Kody m'a écrit une lettre un jour,

c'était juste après un gros désaccord sur un choix qu'il avait fait.

Dans cette lettre, il me remerciait d'être toujours juste.

De réfléchir avant d'agir.

De toujours chercher à avoir une action la plus pesée possible.

 

J'avais versée une larme.

 

Je relis cette lettre... et je repense à pleins de choses...

Bien obligée par toutes ces nuits dernières remplie de songes qui ne peuvent que pousser à un approfondissement...

Pleins d’événements.

Dans une période très sombre de ma vie, je suis devenue injuste, puis j'ai écris à chaque personne que j'avais offensée pour présenter mes excuses...

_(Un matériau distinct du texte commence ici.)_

TARS3, ABHD6, DTNB, PRKAB1, PCNX4, RTN4R, SS18L1, SCIMP, MRPS7, TMEM185B, SHB, METTL5, GBA2, SERPINC1, RNVU1-26, SFT2D3, AC044849.1, MBD3L1, ENSG00000260657, ENSG00000261029, ENSG00000283321, ENSG00000227014, CSNK1E, PAQR3, PANK1,
CCDC127, RNU4ATAC, GCC2-AS1, ABCB4, LINC01409, AL031848.2, FN1, EP400, NFKBIZ, CIAO3, PSMA7, CHN1, TMED9, MIR5091, AC063962.1, CLTA, IQCH-AS1, SEC24B-AS1, TRIM8, DNAJC16, LOC100130612, PCBP1-AS1, GPCPD1, ESYT2, KHK,
NTAN1, KLF2-DT, GJB1, JUNB, MDM2, H4C4, AL161937.1, PI4KA, ENSG00000272438, HPCAL1, TTC14, C19orf48P, LINC02984, SSUH2, LIPT2, ENSG00000260285, WIZ, TUBA1B, P2RX5, NOC2L, IGHMBP2, TMEM131, DYRK2, MSH3, ENSG00000159216,
GATC, DVL1, INO80, SRRM3, PIGG, CTDSP1, ARFGEF2, CDR2-DT, DVL3, DISC1, AC009961.1, CT75, ENSG00000225880, EIF3F, CCL16, MIR3188, ZPBP2, AFF1, PDS5A, UBIAD1, CSK, RASSF4, VRK1, PMS2CL, ACTR3B,
ENSG00000279306, LONP2, ENSG00000236751, ENSG00000277830, HMGN2, OGFOD3, HMGN1, ENSG00000163602, SYNE2, SNX22, NBR1, AC078962.3, FAM234A, TOP6BL, NME1, AC100830.2, LOC730668, LMF2, MAPK1, EXOSC8, CDV3, MCFD2, RPS27L, AP003306.1, KDM4B,
GFI1B, MEAF6, KIF27, NBEA, HMGXB3, RPUSD2, BASP1-AS1, MAP7D1, C8B, ENSG00000213946, AC006460.1, OPN3, DLC1, LNCATV, SGTB, PIEZO1, AC007991.2, LBHD1, RNASEK, DISP3, DIDO1, SIGMAR1, HNRNPF, GLTPD2, ZBTB1,
SEPTIN11, MASP1, LOC124904642, DHX30, ENSG00000269800, CLDN14, TOR2A, CELF5, USP10, THAP5, NREP, ACSM2B, LINC00869, POFUT3, PLEKHA5, LINC00562, ENSG00000260007, RBFA, ENSG00000259685, FBXL14, BTRC, ABCB9, INTS8, COL4A6, YRDC,
TRAV36DV7, ARID5A, RNF187, JAK2, AC104534.1, TMEM248, C8orf82, MARK4, NACA4P, GNB1-DT, RGS20, PPP6R3, ENSG00000230438, ADK, CERS4, LSM11, ZFAT, OSGIN2, FRG1, STX16, SNORD3J, SUDS3, INPP4A, SEH1L, ENSG00000279799,
AC004069.1, C19orf12, ENSG00000279221, TRIM69, PLAGL2, EIF4G3, AMIGO1, PTMS, CPLX2, GHET1, MLLT10, SLC1A4, POM121C, AP3M1, KARS1P1, PTDSS2, LRP6, C4orf36, LINC02105, MIR4437, ZNF236, LOC100506235, STIM1-AS1, CYP4F12, GNAL,
SPEN, ADCK5, RNU6-433P, MKNK2, CCL3, TMEM62, RPL6, LIN7B, MED13, ZMAT1, ENSG00000220204, CYP7A1, TMOD3, RPRD1B, MAP2K5-DT, HERPUD2-AS1, AC007834.1, DPAGT1, VIM-AS1, KCNQ5, ENSG00000278013, ING2, RABGGTA, SYBU, FKBP14,
ENSG00000271888, ENO3, MORC3, FASN, TECR, KTN1-AS1, SORBS2, HSD17B6, UBE2V1, TXNL4A, LUC7L2, LINC01124, MILIP, SLC39A13, MIR4665, NECAB3, ENSG00000133961, SLC22A9, TNFRSF8, RNY1, OSTM1, SEPTIN1, PTPN22, VIRMA, CSAD,
VAMP2, RHOF, TRAPPC4, ENSG00000004866, SIN3B, DHX16, EFNA1, LOC124904890, CHD9, ENSG00000270866, ZNF503, FRMPD1, POLR2B, CAPN1, TOMM22, BBOF1, NBPF14, ENSG00000229862, RNF215, TMEM232, SNORD1C, MYH10, ABCD3, COMMD3, CHD7,
PURB, SLC7A6, RFC1, CCNB1IP1, EPN2-AS1, CUL1, LINC02227, TMEM127, GRAMD2B, NSMCE2, SOD2, METTL25, MLLT1, SULT6B1, PDPR2P, ENSG00000259424, SERPINA7, TPD52, CCDC142, HUS1, CSNK1A1, SNCAIP-AS3, RHOB, SCAT8, SLC25A25,
TSR3, CCDC138, SMKR1, TIGD2, NCAPH2, ENSG00000260927, ZCCHC7, IFI16, ALDH7A1, OAZ1, COQ8B, HS1BP3-IT1, ARNT, SNORD43, ZNF713, ENSG00000228485, IGF2R, OSBPL10, ALKBH3, DDX11L10, USP9X, AC073957.1, VNN3P, SLC34A1, PXMP2,
MED7, AC092720.1, F2RL3, FBXO17, MANSC1, ENSG00000111850, H3-3B, ZNF789, SCAF4, MIR7973-2, ENSG00000273345, CHST15, UNC79, POMZP3, ZBTB44, COQ7, FKBP3, ENSG00000259251, SUOX, TCTN2, OPTN, CAB39, AC064801.1, FRA10AC1, ELP1,
HAUS3, ADH4, AC099518.6, ZDHHC23, FLYWCH1, LOC105371062, TRMT44, ATIC, RXRB, WASHC2C, LOC124904154, NR1H3, MS4A1, ITIH2, OVGP1, LRRK1, AP000936.1, NDUFS7, PPP6R1, DAZAP2, TMCO6, ENSG00000255568, ENSG00000267360, PLOD2, LYRM1,
SLC39A3, SH2B3, ENSG00000229582, EIF2AK1, SNX30-DT, DBF4, CCDC106, ZNF418, SEPTIN8, TMEM259, FGL1, GNA13, ENSG00000257327, HMGN4, SLC7A5, RPS16, LOC124903567, AC068675.1, HLF, KPNA3, ENSG00000267314, RNU6-2, JMY, LINC00261, MKNK1,
SUPT7L, NCOA2, AC004156.1, ENTPD3-AS1, SLC44A1, MAP3K8, ZNF574, TET3, LAPTM4B, RTTN, ANAPC13, LINC01775, ROCK2, ABCA17P, ENSG00000253618, ALDH3A2, MTHFD2L, PTPRU, PABPC4, AC112219.2, RRAS2, ZNF608, SDHAF4, DNASE1, ITGA11,
PITPNC1, LITATS1, TMEM192, ENSG00000267340, ZDHHC7, UBE2F-SCLY, FLOT2, RFFL, RNU6-351P, SDHA, PSMG2, LURAP1L-AS1, CGRRF1, BCL2L1, ZFP36, MKLN1-AS, LOC124906194, SLC18B1, SRSF8, DNAAF1, C1orf105, TIMM10, SPOPL, SLCO4A1-AS1, NDUFA10,
UFD1-AS1, POLR2J4, TIPARP, LOC100128362, KIF2A, LEAP2, MYO10, AGBL5, COL19A1, LOC124900476, CASC3, HNRNPDL, SIPA1L3, BIRC2, CPEB2, REEP6, ATL2, SEC24A, RASIP1, SQSTM1, ENSG00000225885, CLCN3, DNM2, RBFOX2, ABCA3,
LOC100652967, NIF3L1, AP003128.1, GPAA1, ARL16, RANBP2, LINC01547, KDM5C, EBP, LIMD2, ASH1L, HEXIM1, ADIPOR2, GTF2E2, GNPTAB, STK17A, DAGLA, ENSG00000228274, AC068888.2, ENSG00000249673, METTL15, SEC24B, H4C11, RSAD1, SNRK,
THSD4, SMIM36, COX20, DCLRE1B, FBXL13, PHF14, XTBD1, SNX30, CHP1, RCL1, TMC7, ENSG00000272146, KDM5D, CHN2, TRIB1, MDC1, SMG1P1, ENSG00000150526, TIGD5, NR6A1, WDFY1, TIMM29, TRAF3, GALNT12, C17orf75,
AC123595.2, ZFAND3, KIF3B, AAAS, PIP5K1B, PIERCE2, PRAG1, TSN, LINC02366, RNU5E-1, CCDC144CP, SLC25A39, WDR82, CDYL-AS1, ACAT2, KAT6B, CLEC2D, ZNF598, SAAL1, GCNT1, ARHGEF33, ENSG00000197099, INO80D, AC007881.3, CHPT1,
AC074286.1, SH3GL1, HAVCR1, C22orf39, LINC00886, PDCD2, SNHG5, ENSG00000255513, LDLR, RNF220, DHRS12, ENSG00000226580, TNFRSF10B, LINC01562, ENSG00000221514, AC134772.1, UBE2F, L3MBTL1, ORMDL1, ACP2, ENSG00000267740, NAGK, EIF3M, MRPL1, ENSG00000258017,
RCAN1, ANKRD55-AS1, MTRF1, ALG10, PDK1, USP6NL, F11, SNORD46, HRG, EPN2, AL442067.1, MEF2C, AMACR, GTF2IP12, TNFRSF17, LOC100996660, MEMO1, KLB, MATCAP2, INCA1, ENSG00000273734, UBA5, CRIPTO, RNU6-588P, SYVN1,
ARSG, HS1BP3, IL6ST-DT, CHLSN, XRCC2, ENSG00000227383, ENSG00000230185, ZDHHC21, DDX51, U91324.1, CHML, UBE2K, AC022784.6, RPA3, FBXW8, LINC01095, MTMR12, GBA1, SLC41A1, PCM1, ATP2A2, GTF2H4, LINC02642, DPY19L3-DT, SEPTIN7P1,
ARID5B, PPRC1, C3orf86P, DNPH1, ZNF236-DT, NHEJ1, CKMT2-AS1, MRPL46, RNU6-107P, TRIM28, VPS9D1, TTC12-DT, NLE1, AC126763.1, GCFC2, NPLOC4, CAPS2, RPS4XP16, ZYG11B, PNKD, ADO, EME1, ZC3H6, ZNF217, FOXN3,
HAUS7, COX19, PSMD1, PFKFB3, ENSG00000279243, ARSB, C19orf47, DAZAP1, FRS2, SMLR1, MYO5C, BMP8A, SSH3, GNAZ, DYNLT2B, ENSG00000203321, ZNG1E, FAM120B, ZNF26, ZNF800, GCHFR, ATP2B4, ACAP3, ZFP69B, CES1,
CD320, MDM4, TMBIM4, ENSG00000225650, TRIP12, SLC20A2, CWF19L1, LOC124900322, RAB11A, RSRC1, ING2-DT, LOC101928844, GRSF1, ENSG00000228327, TRIP11, ENSG00000247844, FILIP1L, ZBED4, LMBR1, CEP120, TLK1, NBPF26, SNRNP35, LOC124904411, PRELID3A,
CLIC1, PRRG2, TH2LCRR, HCG18, FZD3, ENSG00000224366, AC145285.3, LGR4, TMEM212, RNVU1-28, YLPM1, NKAPP1, CCDC9, TLN2, RPS15AP29, AL139120.1, UGT2B10, ENSG00000262801, LRIG1, SLC38A11, C4BPA, UIMC1, NR3C1, JMJD8, EIF2D,
TAF10, MYDGF, EIF3G, AC083880.1, HYLS1, DNAAF8, ENSG00000237753, LCMT1-AS1, RGPD8, CRACR2B, DNAJC1, CCDC112, MCHR1, PGLS-DT, PDS5B, NOTUM, CACNA1A, CCDC12, TAF1, KIF16B, CHTF8, NEMP2, SPG21, RHBDF2, HP,
ROGDI, VWA8-AS1, DENND10, NCAPG2, ENSG00000167807, ATRX, SRI, TTC7A, TMEM255A, CDK5RAP1, SNX18, NPHP3, HDGF, RNF126, RN7SL346P, ENSG00000282827, ENSG00000233255, TREX2, LPAR6, RAB22A, RGP1, FGA, SLBP, AC006974.1, ST3GAL3,
EMC1, HS6ST1, KEAP1, ENSG00000256632, TXNDC5, NFATC1, MRPS5, DDX11L2, ENSG00000237655, KDSR, AC004832.4, ZBTB10, DCPH1, AC025283.2, MGAT4B, NELFCD, SH2D4A, PPIP5K2, GABARAPL1, LZIC, CTPS1, LOC105370777, APC, ENSG00000230612, NFE2L1-DT,
COX7A2L, GRK5, ZBTB25, FAM13A, ENSG00000259522, YPEL5, CCNI2, PTCH1, MTF2, ECPAS, ENSG00000224093, STIM1, MAP4K3-DT, AC108134.2, ST7-OT4, FUT5, ENSG00000233396, ENSG00000232065, PIKFYVE, INSR, DEDD, LRP12, EDEM1, DGUOK, RYK,
ENSG00000280057, FARP2, CCDC174, U2AF2, OSBPL7, MIR548AW, ABCA6, CERS2, TSNARE1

Je n'aime pas être injuste.

 

Pourtant je le suis avec moi.

Je ne me passe rien dans mon rapport à l'autre, pas pour être aimée, non, juste parce que je cherche sans cesse la paix de la conscience.

 

Mais cette semaine, à la lueur de nombres de choses injustes reçue de l'extérieur, je me prends conscience que ces choses extérieurs ne sont que le reflet de ce que je m'inflige à moi.

 

Un non droit à l'erreur.

Une interdiction à l'erreur.

 

Certains partagent ce sentiment de perfection, et le font subir aux autres, moi je me suis contenté de retourner ça contre moi seule.

 

Je me souviens ado, quand j'avais des sentiments négatifs, colère, haine, ou autre, je me scarifiais le bras, le cou, je n'hésitais pas... flirtant avec un risque important de me sectionner bêtement la jugulaire. C'était pas chouette à voir. Je me rappelle ce sentiment puissant : je voulais faire sortir à tout prix le poison de moi.

 

Je ne voulais pas de ces sentiments là.

Je ne voulais pas nourrir de la haine, alors que j'étais convaincue que rien n'arrivait sans raison. J'en suis toujours convaincue, et il est heureux de savoir que je suis tout de même bien plus en paix avec moi même. Je remercie le Zen pour ça (pas le zen sens commerciale, le zen au sens philosophie zen).

 

Je remercie le reiki, l'eft, et tout les outils que je propose aujourd’hui aux autres et que j'ai sur moi d'abord expérimenté.

 

Ils m'ont permis d'être heureuse, de développer l’amour, la compassion, l'altruisme, de ne pas devenir le monstre que j'aurais pu devenir. Car j'aurais pu devenir un monstre cruel et froid...

 

Je remercie mes guides qui ne m'abandonnent jamais, jamais, même quand je suis à la limite de m'abandonner moi même.

 

Mais il me reste aujourd'hui un menu détail à régler, être juste avec moi. Pour ça, je n'ai qu'une chose à faire.

 

Une chose toute simple, presque trop simple... Une chose que je propose plus que régulièrement à mes propres patients...

 

Poser le sac à dos.

Ce sac à dos remplis des choses qu'une famille entière m'a léguée sur le simple prétexte de ma naissance...

 

Cela avance... cela avance car je me rends compte qu'ils ne savent rien de moi, au risque d'en rire, vous en savez plus sur moi qu'aucun membres de ma "famille"... du coup, partant du principe qu'il ne savent rien de moi, sur qui posent ils toutes leurs histoires ? sur personne, sur une illusion qui leur appartient.

 

En fait c'est même plus merveilleux que cela, mes parents ont donné naissance à une illusion, et à côté, je suis née MOI, Claire BRESSY.

 

J'adore cette métaphore du jour...

 

Je vais aller méditer afin de poser le sac... et je pense que je vais finir ma journée en souriant... en souriant car je leurs laisse l'égrégore, et moi je vais continuer ma vie.

 

Ils pourront continuer de parler dessus, de dire ceci cela...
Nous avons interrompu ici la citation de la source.